Dr. Poussaint added: “When ‘The Cosby Show’ first came on, it was a professional, middle-class family. And they said, ‘That’s not a black family.’ We heard it from blacks and whites. I think that’s why Karl Rove calls it postracial, because it was universal.”
In an interview on Thursday Mr. Cosby praised Mr. Obama and his campaign operation as “the architects of the almost perfect run for, and winning of, the office.” He added, “This isn’t something that happened just because of a TV show.”
But Mr. Cosby strongly suggested that his series, which ended in 1992, had a lasting effect on America’s racial views. Its legacy, he said, might have played a role in the country’s embrace of Mr. Obama and his family.
“I would not be surprised with the comfort level of people looking at a family and not being afraid of them, and not holding them to some strange old thoughts of a nation,” he said. “It’s what people have done with themselves by watching that show and believing in it.”
Mr. Cosby said that he had met Mr. Obama, but that the two did not discuss the show. “The Cosby Show,” one of the most popular series in television history, is still shown in syndication in the United States and abroad. In 1994 Sut Jhally, a professor of communications at the University of Massachusetts — Mr. Cosby’s alma mater — persuaded Mr. Cosby to donate $16,000 for research on why the show was so popular among white as well as black audiences. (Mr.
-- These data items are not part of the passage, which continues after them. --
Organism: Oryza sativa Japonica Group
Source: MapMan bin assignment (MapMan store resource 541)

Chaperone (1):
LOC4347083

Chaperone (1):
LOC4334173

MapMan bin: Protein homeostasis > ubiquitin-proteasome system > 26S proteasome > 19S regulatory particle > assembly
Identifier: 19.2.5.2.3
Parent terms: is a Protein homeostasis > ubiquitin-proteasome system > 26S proteasome > 19S regulatory particle
Child terms with annotated genes: Protein homeostasis > ubiquitin-proteasome system > 26S proteasome > 19S regulatory particle > assembly > chaperone (NAS2) (1); Protein homeostasis > ubiquitin-proteasome system > 26S proteasome > 19S regulatory particle > assembly > chaperone (NAS6) (1)
# imperforate anus

Organism: Mus musculus
Source: Rat Genome Database disease ontology annotations
Evidence codes: ISO sequence orthology

A congenital abnormality characterized by the persistence of the anal membrane, resulting in a thin membrane covering the normal ANAL CANAL. Imperforation is not always complete and is treated by surgery in infancy. This defect is often associated with NEURAL TUBE DEFECTS; MENTAL RETARDATION; and DOWN SYNDROME.

Genes annotated directly (20):
- Alx4 (aristaless-like homeobox 4): ISO from ClinVar PMID:19692347
- Amer1 (APC membrane recruitment 1): ISO from ClinVar PMID:25741868
- Cep120 (centrosomal protein 120): ISO from ClinVar PMID:25251415
- Ctnnb1 (catenin beta 1): ISO from ClinVar PMID:25741868
- Cul9 (cullin 9): ISO from ClinVar PMID:25741868
- Dnhd1 (dynein heavy chain domain 1): ISO from ClinVar PMID:25741868
- Fgfr2 (fibroblast growth factor receptor 2): ISO from ClinVar PMID:15523615
- Hdac8 (histone deacetylase 8): ISO from ClinVar PMID:20301283
- Kmt2d (lysine (K)-specific methyltransferase 2D): ISO from ClinVar PMID:25741868
- Med13 (mediator complex subunit 13): ISO from ClinVar PMID:25741868
- Pcsk5 (proprotein convertase subtilisin/kexin type 5): ISO from CTD PMID:18519639
- Pign (phosphatidylinositol glycan anchor biosynthesis, class N): ISO from ClinVar PMID:25741868
- Rad51 (RAD51 recombinase): ISO from ClinVar PMID:25741868
- Rhoa (ras homolog family member A): ISO from ClinVar PMID:25741868
- Robo1 (roundabout guidance receptor 1): ISO from ClinVar PMID:25741868
- Sall1 (spalt like transcription factor 1): ISO from ClinVar PMID:10533063
- Taf1 (TATA-box binding protein associated factor 1): ISO from ClinVar PMID:25741868
- Tbx6 (T-box 6): ISO from ClinVar PMID:28492532
- Tmem208 (transmembrane protein 208): ISO from ClinVar PMID:25741868
- Ubr1 (ubiquitin protein ligase E3 component n-recognin 1): ISO from ClinVar PMID:24599544

Genes annotated directly: ISO from ClinVar (4):
Chd4 Fat4 Map4k4 Recql4

Further genes annotated to more specific terms (27):
Baz1a Myh14 Shank1 Shh Gli2 Trap1 Med12 Cplane2 Hoxd13 Fn1 Foxf1 Tbc1d32 Ift172 Txnl4a Pten Loxhd1 Flna Sall4 Gli3 Dync2h1 Cdh23 Zic3 Cask Qsox1 Dact1
Fancb Tubb4a

Identifier: DOID:10488
Synonyms: anal atresia; anal atresias; congenital atresia of anus; congenital or infantile occlusion of anus
Parent terms: is a physical disorder; is a anus disease; is a Anorectal Malformations
Child terms with annotated genes: Townes-Brocks syndrome (2); IVIC syndrome (1); VACTERL association (23); Johanson-Blizzard syndrome (1); FG syndrome (3); Oculootofacial Dysplasia (1)
# A0A8I5ZWR0
Organism: Rattus norvegicus (translated from human by orthology)
Evidence: text mining, prediction, high-throughput screens or automatic expansion of pathway diagrams; not curated as such by hand
Identifier: A0A8I5ZWR0

Text-mined or predicted regulation:
Fos (Protein c-Fos) regulates transcription of A0A8I5ZWR0 [PAZAR, DoRothEA confidence D; PMID 20139302]
Transcription factors without a cited paper, each regulates transcription of A0A8I5ZWR0: A0A0G2JXN7, A0A8I5ZJF5, A0A8I5ZY95, A0A8I6AE94, A0A8I6AKC1, A0A8I6AMA1, A6K4S7, A6KIC0, Arid2, Arid3a, Atf7, Batf, Bcl11a, Bcl6, Bhlhe40, Cebpd, Cebpz, Creb1, Crem, Cux1, Esr2, Fli1, Foxp2, Grhl2, Gtf2b, Hbp1, Hnf4g, Irf1, Irf3, Jund, Klf1, Kmt2a, Maf, Max, Maz, Mef2a, Meis2, Mxi1, Myc, Nfic, Nfkb1, Nfkb2, Nfya, Nr1h2, Nrf1, Pax5, Pknox1, Pou4f2, Q6MG87, Rara, Rela, Runx3, Rxra, Sp1, Sp2, Sp4, Tbp, Tcf7, Tcf7l2, Tead2, Tfap2a, Tgif2, Thap1, Yy1, Zbtb7a, Zeb1, Zfp658, Znf24 [ReMap, DoRothEA confidence D]; A0A8I5ZMQ8, Esr1, Foxa1, Foxp1, Gata2, Gata3, Mitf, Prdm14, Runx1, Spi1, Tal1, Tfap2c [PAZAR, DoRothEA confidence D]; E2f4, Egr1, Hnf4a, Tp53 [PAZAR, ReMap, DoRothEA confidence B]; Ets1 [ARACNe-GTEx, PAZAR, ReMap, DoRothEA confidence B]; Tcf12, Zeb2 [ARACNe-GTEx, ReMap, DoRothEA confidence C]
Sodium/calcium exchanger 1 (Slc8a1, UniProt Q9WU30)

Organism: Rattus norvegicus

Function
Mediates the exchange of one Ca(2+) ion against three to four Na(+) ions across the cell membrane, and thereby contributes to the regulation of cytoplasmic Ca(2+) levels and Ca(2+)-dependent cellular processes (PubMed:8422940, PubMed:8454039, PubMed:10894800, PubMed:12502557). Contributes to Ca(2+) transport during excitation-contraction coupling in muscle. In a first phase, voltage-gated channels mediate the rapid increase of cytoplasmic Ca(2+) levels due to release of Ca(2+) stores from the endoplasmic reticulum. SLC8A1 mediates the export of Ca(2+) from the cell during the next phase, so that cytoplasmic Ca(2+) levels rapidly return to baseline. Required for normal embryonic heart development and the onset of heart contractions (By similarity).

Transport
Calcium: Cardiomyocyte, Cytosol => Extracellular Space; 3 Sodium: Cardiomyocyte, Cytosol <= Extracellular Space; transporter in Cardiomyocyte, Cell Membrane
Organism: Tripterygium wilfordii
Source: MapMan bin assignment (PLAZA 5.0)

Genes assigned to this bin (2):
- TWI74G0687
- TWI73G0978

MapMan bin: Multi-process regulation > phosphatidylinositol and inositol phosphate system > degradation > SAC phosphoinositide phosphatase activities > SAC-group-II  phosphoinositide 3-/4-phosphatase
Identifier: 27.5.2.7.2
Parent terms: is a Multi-process regulation > phosphatidylinositol and inositol phosphate system > degradation > SAC phosphoinositide phosphatase activities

Cosby himself had no influence on the study, according to Professor Jhally, and the book that came out of the research, “Enlightened Racism: The Cosby Show, Audiences, and the Myth of the American Dream,” was critical of the show.)
“After Obama won the other night, and listening to the reactions from both the white Americans and the black Americans, it was like a rerun of research we did on ‘The Cosby Show,’ ” Professor Jhally said. “Black families we interviewed were incredibly proud and incredibly grateful that finally there were images that were dignified, and they were represented as human. White Americans would say, ‘Here is an intact black family.’ ”
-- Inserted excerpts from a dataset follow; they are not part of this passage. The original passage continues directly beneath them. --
TCA cycle in Halococcus dombrowskii H4

Genome GCF_022870485.1 (Euryarchaeota); 10 of 16 orthologous groups present.

- GltA, Citrate synthase (COG0372; EC 2.3.3.16): MUK72_RS04975 (WP_244704478.1, 382 aa)
  oxaloacetate + acetyl-CoA + H2O = citrate + CoA + H(+)
- AcnA, Aconitase A (COG1048; EC 4.2.1.3): MUK72_RS00805 (WP_244702761.1, 657 aa)
  citrate = D-threo-isocitrate
- Icd, Isocitrate dehydrogenase (COG0538; EC 1.1.1.42): MUK72_RS12710 (WP_244701472.1, 417 aa)
  D-threo-isocitrate + NADP(+) = 2-oxoglutarate + CO2 + NADPH
- LeuB, Isocitrate dehydrogenase (COG0473; EC 1.1.1.42): MUK72_RS06445 (WP_004055358.1, 354 aa), MUK72_RS11100 (WP_244700471.1, 324 aa)
  D-threo-isocitrate + NADP(+) = 2-oxoglutarate + CO2 + NADPH
- SucD, Succinyl-CoA synthetase, alpha subunit (COG0074; EC 6.2.1.5): MUK72_RS07535 (WP_004053061.1, 289 aa)
  succinate + ATP + CoA = succinyl-CoA + ADP + phosphate
- SucC, Succinyl-CoA synthetase, beta subunit (COG0045; EC 6.2.1.5): MUK72_RS07530 (WP_244698259.1, 380 aa)
  succinate + ATP + CoA = succinyl-CoA + ADP + phosphate
- SdhA, Succinate dehydrogenase, flavoprotein subunit (COG1053; EC 1.3.5.1): MUK72_RS07590 (WP_244698289.1, 621 aa)
  a quinone + succinate = fumarate + a quinol
- SdhB/FrdB, Succinate dehydrogenase, Fe-S protein subunit (COG0479; EC 1.3.5.1): MUK72_RS07565 (WP_244698271.1, 284 aa)
  a quinone + succinate = fumarate + a quinol
- FumC, Fumarase hydratase, class II (COG0114; EC 4.2.1.2): MUK72_RS06905 (WP_244705119.1, 469 aa)
  (S)-malate = fumarate + H2O
- Mdh, Malate dehydrogenase (COG0039; EC 1.1.1.37): MUK72_RS02470 (WP_244703538.1, 303 aa)
  (S)-malate + NAD(+) = oxaloacetate + NADH + H(+)
Not found in this genome: AcnB (COG1049), IcdM (COG2838), SucA (COG0567), TtdA (COG1951), FumA (COG1838), AllD (COG2055)
TCA cycle in Geodermatophilaceae bacterium NBWT11

Genome GCA_014218215.1 (Actinomycetota); 11 of 16 orthologous groups present.

- GltA, Citrate synthase (COG0372; EC 2.3.3.16): F1C76_13985 (QNG37546.1, 374 aa), F1C76_14740 (QNG37673.1, 429 aa), F1C76_20140 (QNG38548.1, 307 aa)
  oxaloacetate + acetyl-CoA + H2O = citrate + CoA + H(+)
- AcnA, Aconitase A (COG1048; EC 4.2.1.3): F1C76_00770 (QNG35334.1, 940 aa)
  citrate = D-threo-isocitrate
- Icd, Isocitrate dehydrogenase (COG0538; EC 1.1.1.42): F1C76_05160 (QNG36057.1, 405 aa)
  D-threo-isocitrate + NADP(+) = 2-oxoglutarate + CO2 + NADPH
- LeuB, Isocitrate dehydrogenase (COG0473; EC 1.1.1.42): F1C76_03625 (QNG35801.1, 340 aa)
  D-threo-isocitrate + NADP(+) = 2-oxoglutarate + CO2 + NADPH
- SucA, 2-oxoglutarate dehydrogenase complex, dehydrogenase (E1) component (COG0567; EC 1.2.4.2): F1C76_04165 (QNG35890.1, 1287 aa)
  N(6)-[(R)-lipoyl]-L-lysyl-[protein] + 2-oxoglutarate + H(+) = N(6)-[(R)-S(8)-succinyldihydrolipoyl]-L-lysyl-[protein] + CO2
- SucD, Succinyl-CoA synthetase, alpha subunit (COG0074; EC 6.2.1.5): F1C76_05205 (QNG36064.1, 292 aa), F1C76_10820 (QNG39168.1, 466 aa)
  succinate + ATP + CoA = succinyl-CoA + ADP + phosphate
- SucC, Succinyl-CoA synthetase, beta subunit (COG0045; EC 6.2.1.5): F1C76_05210 (QNG36065.1, 387 aa)
  succinate + ATP + CoA = succinyl-CoA + ADP + phosphate
- SdhA, Succinate dehydrogenase, flavoprotein subunit (COG1053; EC 1.3.5.1): F1C76_15175 (QNG37743.1, 648 aa)
  a quinone + succinate = fumarate + a quinol
- SdhB/FrdB, Succinate dehydrogenase, Fe-S protein subunit (COG0479; EC 1.3.5.1): F1C76_15170 (QNG37742.1, 251 aa)
  a quinone + succinate = fumarate + a quinol
- FumC, Fumarase hydratase, class II (COG0114; EC 4.2.1.2): F1C76_14745 (QNG37674.1, 464 aa)
  (S)-malate = fumarate + H2O
- Mdh, Malate dehydrogenase (COG0039; EC 1.1.1.37): F1C76_05165 (QNG36058.1, 317 aa)
  (S)-malate + NAD(+) = oxaloacetate + NADH + H(+)
Not found in this genome: AcnB (COG1049), IcdM (COG2838), TtdA (COG1951), FumA (COG1838), AllD (COG2055)
Organism: Elaeis guineensis
Source: MapMan bin assignment (PLAZA 5.0)

Genes assigned to this bin (2):
- p5.00_sc00057_p0072
- p5.00_sc00046_p0057

MapMan bin: Lipid metabolism > phytosterol biosynthesis > plant sterol pathway > obtusifoliol 14-alpha demethylase
Identifier: 5.5.1.2
Parent terms: is a Lipid metabolism > phytosterol biosynthesis > plant sterol pathway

During the campaign many Democrats worried that the so-called Bradley effect — the theory that white voters will express support for black candidates in polls but not in the voting booth — would work against their candidate. So did the Huxtable effect counteract Bradley?
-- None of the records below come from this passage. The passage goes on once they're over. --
Terpenoid backbone biosynthesis - Arcobacter ellisii
KEGG pathway aell00900
Organism: Arcobacter ellisii (Prokaryotes > Bacteria > Campylobacterota > Arcobacter)
Class: Metabolism > Metabolism of terpenoids and polyketides

[C5 isoprenoid biosynthesis, non-mevalonate pathway (module M00096, partly present)]
Step 1: D-Glyceraldehyde 3-phosphate + Pyruvate <=> 1-Deoxy-D-xylulose 5-phosphate. Pyruvate + D-Glyceraldehyde 3-phosphate <=> 1-Deoxy-D-xylulose 5-phosphate + CO2 (R05636, EC 2.2.1.7). Catalysed by 1-deoxy-D-xylulose-5-phosphate synthase: dxs (AELL_2592).
Step 2: 1-Deoxy-D-xylulose 5-phosphate => 2-C-Methyl-D-erythritol 4-phosphate. 2-C-Methyl-D-erythritol 4-phosphate + NADP+ <=> 1-Deoxy-D-xylulose 5-phosphate + NADPH + H+ (R05688, EC 1.1.1.267). Catalysed by 1-deoxy-D-xylulose-5-phosphate reductoisomerase: dxr (AELL_0244).
Step 3: 2-C-Methyl-D-erythritol 4-phosphate => 4-(Cytidine 5'-diphospho)-2-C-methyl-D-erythritol. 2-C-Methyl-D-erythritol 4-phosphate + CTP <=> 4-(Cytidine 5'-diphospho)-2-C-methyl-D-erythritol + Diphosphate (R05633, EC 2.7.7.60). Catalysed by 2-C-methyl-D-erythritol 4-phosphate cytidylyltransferase / 2-C-methyl-D-erythritol 2,4-cyclodiphosphate synthase: ispDF (AELL_0170).
Step 4: 4-(Cytidine 5'-diphospho)-2-C-methyl-D-erythritol => 2-Phospho-4-(cytidine 5'-diphospho)-2-C-methyl-D-erythritol. 4-(Cytidine 5'-diphospho)-2-C-methyl-D-erythritol + ATP <=> 2-Phospho-4-(cytidine 5'-diphospho)-2-C-methyl-D-erythritol + ADP (R05634, EC 2.7.1.148). Catalysed by 4-diphosphocytidyl-2-C-methyl-D-erythritol kinase: ispE (AELL_2572).
Step 5: 2-Phospho-4-(cytidine 5'-diphospho)-2-C-methyl-D-erythritol => 2-C-Methyl-D-erythritol 2,4-cyclodiphosphate. 2-Phospho-4-(cytidine 5'-diphospho)-2-C-methyl-D-erythritol <=> 2-C-Methyl-D-erythritol 2,4-cyclodiphosphate + CMP (R05637, EC 4.6.1.12). Catalysed by 2-C-methyl-D-erythritol 4-phosphate cytidylyltransferase / 2-C-methyl-D-erythritol 2,4-cyclodiphosphate synthase: ispDF.
Step 6: 2-C-Methyl-D-erythritol 2,4-cyclodiphosphate => 1-Hydroxy-2-methyl-2-butenyl 4-diphosphate. 2-C-Methyl-D-erythritol 2,4-cyclodiphosphate + 2 Reduced ferredoxin <=> 1-Hydroxy-2-methyl-2-butenyl 4-diphosphate + H2O + 2 Oxidized ferredoxin (R08689, EC 1.17.7.1). Catalysed by (E)-4-hydroxy-3-methylbut-2-enyl-diphosphate synthase: ispG (AELL_0838). Alternatively: 1-Hydroxy-2-methyl-2-butenyl 4-diphosphate + H2O + Oxidized flavodoxin <=> 2-C-Methyl-D-erythritol 2,4-cyclodiphosphate + Reduced flavodoxin (R10859, EC 1.17.7.3). Catalysed by (E)-4-hydroxy-3-methylbut-2-enyl-diphosphate synthase: ispG.
Step 7: 1-Hydroxy-2-methyl-2-butenyl 4-diphosphate => Isopentenyl diphosphate. 1-Hydroxy-2-methyl-2-butenyl 4-diphosphate + 2 Reduced ferredoxin + 2 H+ <=> Isopentenyl diphosphate + 2 Oxidized ferredoxin + H2O (R05884, EC 1.17.7.4). Catalysed by 4-hydroxy-3-methylbut-2-en-1-yl diphosphate reductase: ispH (AELL_2542).
Step 8: Isopentenyl diphosphate <=> Dimethylallyl diphosphate. Reaction R01123. No gene of this genome is placed on this step.

[C10-C20 isoprenoid biosynthesis, bacteria (module M00364, partly present)]
Step 1: Dimethylallyl diphosphate + Isopentenyl diphosphate => Geranyl diphosphate. Dimethylallyl diphosphate + Isopentenyl diphosphate <=> Diphosphate + Geranyl diphosphate (R01658, EC 2.5.1.1). Catalysed by geranylgeranyl diphosphate synthase, type II: ispA (AELL_0572).
Step 2: Geranyl diphosphate + Isopentenyl diphosphate => trans,trans-Farnesyl diphosphate. Geranyl diphosphate + Isopentenyl diphosphate <=> Diphosphate + trans,trans-Farnesyl diphosphate (R02003, EC 2.5.1.10). Catalysed by geranylgeranyl diphosphate synthase, type II: ispA.
Step 3: trans,trans-Farnesyl diphosphate + Isopentenyl diphosphate => Geranylgeranyl diphosphate. trans,trans-Farnesyl diphosphate + Isopentenyl diphosphate <=> Diphosphate + Geranylgeranyl diphosphate (R02061, EC 2.5.1.29). Catalysed by geranylgeranyl diphosphate synthase, type II: ispA.

[Further reactions]
trans-Anhydromevalonate 5-phosphate => Isopentenyl phosphate. trans-Anhydromevalonate 5-phosphate <=> Isopentenyl phosphate + CO2 (R12895, EC 4.1.1.126). Catalysed by flavin prenyltransferase: ubiX (AELL_1112).
1-Hydroxy-2-methyl-2-butenyl 4-diphosphate => Dimethylallyl diphosphate. Dimethylallyl diphosphate + 2 Oxidized ferredoxin + H2O <=> 1-Hydroxy-2-methyl-2-butenyl 4-diphosphate + 2 Reduced ferredoxin + 2 H+ (R08210, EC 1.17.7.4). Catalysed by 4-hydroxy-3-methylbut-2-en-1-yl diphosphate reductase: ispH.
trans,trans-Farnesyl diphosphate => di-trans,poly-cis-Undecaprenyl diphosphate. trans,trans-Farnesyl diphosphate + 8 Isopentenyl diphosphate <=> di-trans,poly-cis-Undecaprenyl diphosphate + 8 Diphosphate (R06447, EC 2.5.1.31). Catalysed by undecaprenyl diphosphate synthase: ispU (AELL_2665).
trans,trans-Farnesyl diphosphate => all-trans-Octaprenyl diphosphate. trans,trans-Farnesyl diphosphate + 5 Isopentenyl diphosphate <=> all-trans-Octaprenyl diphosphate + 5 Diphosphate (R09248, EC 2.5.1.90). Catalysed by octaprenyl-diphosphate synthase: ispB (AELL_0524).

The term Huxtable effect was coined by Alisa Valdes-Rodriguez, a novelist and blogger who often writes about how pop culture portrays minorities.
Last Saturday Ms. Valdes-Rodriguez was in line for early voting on the campus of the University of New Mexico. As she waited about 35 minutes to cast her ballot, she said, she overheard a conversation between two graduate students, neither of whom were black.
“They started to talk about their families and how they wished they were part of the Huxtable family,” she said.
Ms. Valdes-Rodriguez, a former journalist who covered culture and the arts and who is the daughter of a sociology professor, cited the Harlem Renaissance in literature and art, which came about 30 years before the civil rights movement, as an example of pop culture’s anticipating political change.
For a certain generation of young voters, she said, “It’s not Ward Cleaver who was the all-American dad; it was Cliff Huxtable.”
Tom Werner, who was an executive producer of “The Cosby Show,” called the series groundbreaking in its effect on audiences. “Bill depicted the Huxtables as an American family that happened to be black, rather than as an African-American family,” he said. “For Bill, family was more important than race.”
Interestingly, the parameters of the show turned out very differently from Mr. Cosby’s original idea. Rather than having Cliff Huxtable be a doctor, and his wife, Clair, a lawyer, he said, his idea was for the husband to be a limousine driver and the wife to be a carpenter.
Because race was largely beside the point in the show, its supposed impact on the culture has not always been obvious. “I think it’s had more of an effect than I appreciated,” Dr. Poussaint said. “I wasn’t making that connection because I kept forgetting that kids were raised on that show, and people are still watching it.”
“And I think we have had a carry-over effect to people responding very positively to Obama,” he added. “It changed some attitudes and perceptions that I think served Obama well in his candidacy.”